# Glycolysis / Gluconeogenesis - Rhynchophorus ferrugineus (red palm weevil)
KEGG pathway rfg00010
Organism: Rhynchophorus ferrugineus (red palm weevil) (Eukaryotes > Animals > Insects > Coleoptera)
Class: Metabolism > Carbohydrate metabolism

Glycolysis is the process of converting glucose into pyruvate and generating small amounts of ATP (energy) and NADH (reducing power). It is a central pathway that produces important precursor metabolites: six-carbon compounds of glucose-6P and fructose-6P and three-carbon compounds of glycerone-P, glyceraldehyde-3P, glycerate-3P, phosphoenolpyruvate, and pyruvate. Acetyl-CoA, another important precursor metabolite, is produced by oxidative decarboxylation of pyruvate. When the enzyme genes of this pathway are examined in completely sequenced genomes, the reaction steps of three-carbon compounds from glycerone-P to pyruvate form a conserved core module, which is found in almost all organisms and which sometimes contains operon structures in bacterial genomes. Gluconeogenesis is a synthesis pathway of glucose from noncarbohydrate precursors. It is essentially a reversal of glycolysis with minor variations of alternative paths.

## Glycolysis (Embden-Meyerhof pathway), glucose => pyruvate (module M00001, complete in this genome)
(1) alpha-D-Glucose => alpha-D-Glucose 6-phosphate. ATP + alpha-D-Glucose <=> ADP + alpha-D-Glucose 6-phosphate (R01786, EC 2.7.1.1). Catalysed by hexokinase: 143194088, Hex-A (143194738).
(2) alpha-D-Glucose 6-phosphate <=> D-Fructose 6-phosphate (R13199, EC 5.3.1.9). Catalysed by glucose-6-phosphate isomerase: Pgi (143200759).
(3) D-Fructose 6-phosphate => D-Fructose 1,6-bisphosphate. ATP + D-Fructose 6-phosphate <=> ADP + D-Fructose 1,6-bisphosphate (R00756, EC 2.7.1.11). Catalysed by 6-phosphofructokinase 1: Pfk (143197926).
(4) D-Fructose 1,6-bisphosphate <=> Glycerone phosphate + D-Glyceraldehyde 3-phosphate (R01068, EC 4.1.2.13). Catalysed by fructose-bisphosphate aldolase, class I: Ald1 (143193275).
(5) Glycerone phosphate <=> D-Glyceraldehyde 3-phosphate. D-Glyceraldehyde 3-phosphate <=> Glycerone phosphate (R01015, EC 5.3.1.1). Catalysed by triosephosphate isomerase (TIM): Tpi (143205131).
(6) D-Glyceraldehyde 3-phosphate <=> 3-Phospho-D-glyceroyl phosphate. D-Glyceraldehyde 3-phosphate + Orthophosphate + NAD+ <=> 3-Phospho-D-glyceroyl phosphate + NADH + H+ (R01061, EC 1.2.1.12). Catalysed by glyceraldehyde 3-phosphate dehydrogenase (phosphorylating): 143192505, 143192532, 143196936, 143206911.
(7) 3-Phospho-D-glyceroyl phosphate <=> 3-Phospho-D-glycerate. ATP + 3-Phospho-D-glycerate <=> ADP + 3-Phospho-D-glyceroyl phosphate (R01512, EC 2.7.2.3). Catalysed by phosphoglycerate kinase: Pgk (143193845).
(8) 3-Phospho-D-glycerate <=> 2-Phospho-D-glycerate. 2-Phospho-D-glycerate <=> 3-Phospho-D-glycerate (R01518, EC 5.4.2.11). Catalysed by 2,3-bisphosphoglycerate-dependent phosphoglycerate mutase: 143190717, 143197403.
(9) 2-Phospho-D-glycerate <=> Phosphoenolpyruvate. Reaction R00658. No gene of this genome is placed on this step.
(10) Phosphoenolpyruvate => Pyruvate. ATP + Pyruvate <=> ADP + Phosphoenolpyruvate (R00200, EC 2.7.1.40). Catalysed by pyruvate kinase: 143195080.

## Gluconeogenesis, oxaloacetate => fructose-6P (module M00003, complete in this genome)
(1) Oxaloacetate => Phosphoenolpyruvate. GTP + Oxaloacetate <=> GDP + Phosphoenolpyruvate + CO2 (R00431, EC 4.1.1.32). Catalysed by phosphoenolpyruvate carboxykinase (GTP): 143200890. Alternatively: ITP + Oxaloacetate <=> IDP + Phosphoenolpyruvate + CO2 (R00726, EC 4.1.1.32). Catalysed by phosphoenolpyruvate carboxykinase (GTP): 143200890.
(2) Phosphoenolpyruvate <=> 2-Phospho-D-glycerate. Reaction R00658. No gene of this genome is placed on this step.
(3) 2-Phospho-D-glycerate <=> 3-Phospho-D-glycerate. Reaction R01518 (143190717, 143197403), as in step 8 of module M00001.
(4) 3-Phospho-D-glycerate <=> 3-Phospho-D-glyceroyl phosphate. Reaction R01512 (Pgk), as in step 7 of module M00001.
(5) 3-Phospho-D-glyceroyl phosphate <=> D-Glyceraldehyde 3-phosphate. Reaction R01061 (143192505, 143192532, 143196936, 143206911), as in step 6 of module M00001.
(6) D-Glyceraldehyde 3-phosphate <=> Glycerone phosphate. Reaction R01015 (Tpi), as in step 5 of module M00001.
(7) Glycerone phosphate + D-Glyceraldehyde 3-phosphate <=> D-Fructose 1,6-bisphosphate. Reaction R01068 (Ald1), as in step 4 of module M00001.
(8) D-Fructose 1,6-bisphosphate => D-Fructose 6-phosphate. D-Fructose 1,6-bisphosphate + H2O <=> D-Fructose 6-phosphate + Orthophosphate (R00762, EC 3.1.3.11). Catalysed by fructose-1,6-bisphosphatase I: fbp (143206767).

## Further reactions
- Pyruvate + Thiamin diphosphate => 2-(alpha-Hydroxyethyl)thiamine diphosphate. Pyruvate + Thiamin diphosphate <=> 2-(alpha-Hydroxyethyl)thiamine diphosphate + CO2 (R00014, EC 1.2.4.1). Catalysed by pyruvate dehydrogenase E1 component subunit beta: Pdhb (143193202).
- 2-(alpha-Hydroxyethyl)thiamine diphosphate + Enzyme N6-(lipoyl)lysine <=> [Dihydrolipoyllysine-residue acetyltransferase] S-acetyldihydrolipoyllysine + Thiamin diphosphate (R03270, EC 1.2.4.1). Catalysed by pyruvate dehydrogenase E1 component subunit beta: Pdhb.
- [Dihydrolipoyllysine-residue acetyltransferase] S-acetyldihydrolipoyllysine <=> Acetyl-CoA + Enzyme N6-(dihydrolipoyl)lysine. Acetyl-CoA + Enzyme N6-(dihydrolipoyl)lysine <=> CoA + [Dihydrolipoyllysine-residue acetyltransferase] S-acetyldihydrolipoyllysine (R02569, EC 2.3.1.12). Catalysed by pyruvate dehydrogenase E2 component (dihydrolipoyllysine-residue acetyltransferase): muc (143204157).
- Enzyme N6-(dihydrolipoyl)lysine <=> Enzyme N6-(lipoyl)lysine. Enzyme N6-(dihydrolipoyl)lysine + NAD+ <=> Enzyme N6-(lipoyl)lysine + NADH + H+ (R07618, EC 1.8.1.4). Catalysed by dihydrolipoyl dehydrogenase: 143199646.
- beta-D-Glucose => beta-D-Glucose 6-phosphate. ATP + beta-D-Glucose <=> ADP + beta-D-Glucose 6-phosphate (R01600, EC 2.7.1.1). Catalysed by hexokinase: 143194088, Hex-A.
- alpha-D-Glucose 6-phosphate <=> beta-D-Glucose 6-phosphate (R02739, EC 5.3.1.9). Catalysed by glucose-6-phosphate isomerase: Pgi.
- alpha-D-Glucose 6-phosphate <=> beta-D-Fructose 6-phosphate (R02740, EC 5.3.1.9). Catalysed by glucose-6-phosphate isomerase: Pgi.
- 2,3-Bisphospho-D-glycerate => 2-Phospho-D-glycerate. 2,3-Bisphospho-D-glycerate + H2O <=> 2-Phospho-D-glycerate + Orthophosphate (R09532, EC 3.1.3.80). Catalysed by multiple inositol-polyphosphate phosphatase / 2,3-bisphosphoglycerate 3-phosphatase: Mipp1 (143189849), Mipp2 (143206565).
- Acetate => Acetyl-CoA. ATP + Acetate + CoA <=> AMP + Diphosphate + Acetyl-CoA (R00235, EC 6.2.1.1). Catalysed by acetyl-CoA synthetase: AcCoAS (143204062).
- Acetaldehyde <=> Acetate. Acetaldehyde + NAD+ + H2O <=> Acetate + NADH + H+ (R00710, EC 1.2.1.3). Catalysed by aldehyde dehydrogenase (NAD+): 143195058, 143199983, 143203973; aldehyde dehydrogenase family 7 member A1: Aldh7A1 (143191175).
- Acetaldehyde <=> Acetate. Acetaldehyde + NADP+ + H2O <=> Acetate + NADPH + H+ (R00711, EC 1.2.1.5). Catalysed by aldehyde dehydrogenase (NAD(P)+): 143195071.
- (S)-Lactate <=> Pyruvate. (S)-Lactate + NAD+ <=> Pyruvate + NADH + H+ (R00703, EC 1.1.1.27). Catalysed by L-lactate dehydrogenase: 143199136.
- Ethanol <=> Acetaldehyde. Ethanol + NAD+ <=> Acetaldehyde + NADH + H+ (R00754, EC 1.1.1.1). Catalysed by S-(hydroxymethyl)glutathione dehydrogenase / alcohol dehydrogenase: Fdh (143196628).
- D-Glucose 1-phosphate <=> alpha-D-Glucose 6-phosphate (R00959, EC 5.4.2.2). Catalysed by phosphoglucomutase: Pgm1 (143192831); phosphoglucomutase / phosphopentomutase: Pgm2a (143199806).

## Modules complete in this genome
- Glycolysis, core module involving three-carbon compounds (M00002)
- Gluconeogenesis, oxaloacetate => fructose-6P (M00003)
- Glycolysis (Embden-Meyerhof pathway), glucose => pyruvate (M00001)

________

● What to do: Going down the listing above, begin printing at the line with "(2) alpha-D-Glucose 6-phosphate" and finish with the line with "(3) D-Fructose 6-phosphate", exactly as they appear.

● Problem solution:
(2) alpha-D-Glucose 6-phosphate <=> D-Fructose 6-phosphate (R13199, EC 5.3.1.9). Catalysed by glucose-6-phosphate isomerase: Pgi (143200759).
(3) D-Fructose 6-phosphate => D-Fructose 1,6-bisphosphate. ATP + D-Fructose 6-phosphate <=> ADP + D-Fructose 1,6-bisphosphate (R00756, EC 2.7.1.11). Catalysed by 6-phosphofructokinase 1: Pfk (143197926).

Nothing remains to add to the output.